聽見溫酒的話溫初霽沒忍住狠狠瞪了她兩眼,這死丫頭,哪壺不開提哪壺。
他正在想怎麼掩飾呢!
她卻在屁股後面給他爆雷。
謝天縱聞言修長的手指,在沙發扶手上敲了敲,「說說吧!是哪家的姑娘?」
夏淮山起身去了廚房,雖然他很想留下來聽聽八卦,但看著溫初霽不太好的臉色沒反轉留,怕聽見不該聽的挨整。
溫初霽張張嘴,卻沒說話,他不知道該怎麼說這件事,對於柳瀟瀟的死纏爛打他很厭煩,但卻又沒辦法躲避。
舉行對抗賽的時間,柳瀟瀟很安分沒來打擾,但比賽結束,她就每天來部隊找他報導。
部隊流言滿天亂飛,比當初溫酒和陸北野的都恐怖,都說他對柳瀟瀟始亂終棄,把人家姑娘逼的走投無路只能來求他負責,連政委都找他談話。

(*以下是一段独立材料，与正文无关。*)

TRNA-queuosine biosynthesis in Citreimonas salinaria

Class: tRNA modification. Proteins placed by automatic annotation (unreviewed entries).

Member: preQ1 synthase (EC 1.7.1.13). Genes: queF (SAMN05444340_11298, A0A1H3LD81)
  7-aminomethyl-7-carbaguanine + 2 NADP(+) = 7-cyano-7-carbaguanine + 2 NADPH + 3 H(+) [RHEA:13409]
Member: tRNA-guanosine(34) preQ1 transglycosylase (EC 2.4.2.29). Genes: tgt (SAMN05444340_10362, A0A1H3GVE6)
  7-aminomethyl-7-carbaguanine + guanosine(34) in tRNA = 7-aminomethyl-7-carbaguanosine(34) in tRNA + guanine [RHEA:24104]
Member: S-adenosylmethionine:tRNA ribosyltransferase-isomerase (EC 2.4.99.17). Genes: queA (SAMN05444340_102139, A0A1H3G3C8)
  7-aminomethyl-7-carbaguanosine(34) in tRNA + S-adenosyl-L-methionine = epoxyqueuosine(34) in tRNA + adenine + L-methionine + 2 H(+) [RHEA:32155]
Member: epoxyqueuosine reductase (EC 1.17.99.6). Genes: queG (SAMN05444340_104170, A0A1H3HW28)
  epoxyqueuosine(34) in tRNA + AH2 = queuosine(34) in tRNA + A + H2O [RHEA:32159]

看溫初霽不說話,謝天縱就轉頭看向溫酒,「阿酒你說。」
溫酒吞吞吐吐,「這……」
她雖然很期待她哥結婚,但這事兒她有點兒不太好說呀!
謝天縱無奈的揉了揉眉心,舉手投足皆是優雅矜貴,嗓音像是落入玉盤的珍珠般清亮,「你該不會還是單相思吧?藏女孩兒耳環你不覺得猥瑣嗎?」
他邊說邊打開手邊的包,從裡面隨手拿了幾件首飾出來,「這些你拿去給人賠罪,剩下的給阿酒戴著玩兒。」
「你們兄妹倆可真行!」
「處處丟人現眼!」
一個為男人鬧到自殺,一個偷偷藏人家女孩的耳環……
溫酒不依,「舅舅,你說我哥就說我哥唄怎麼還要帶我?這跟我有什麼關係?」
她也沒犯錯呀!
怎麼還得受連累?
謝天縱聞言瞥了溫酒一眼,用涼颼颼的語氣道:「說錯了?你做的混帳事還少嗎?」
溫酒縮縮脖子不說話了,她沒做丟人現眼的事但原主做了,現在她頂著原主的皮囊和身份,就等於是她做的。
她還能怎麼樣呢?
乖乖背著黑鍋唄!
溫初霽皺著眉頭,非常煩躁的反駁謝天縱的話,「你別在我們面前擺長輩的架勢,事實根本就不像你猜測的那樣。」
他猥瑣個球啊猥瑣!
耳環又不是他自己要藏的,是柳瀟瀟偷偷塞到他口袋裡的,剛剛換衣服掉出來了他才發現,就隨手又塞進去了。
謝天縱嘴角上揚,「我本來就是你長輩還用的著擺嗎?」
他們年歲相同。
若不是輩分放在哪裡,他還真算不上溫初霽的長輩。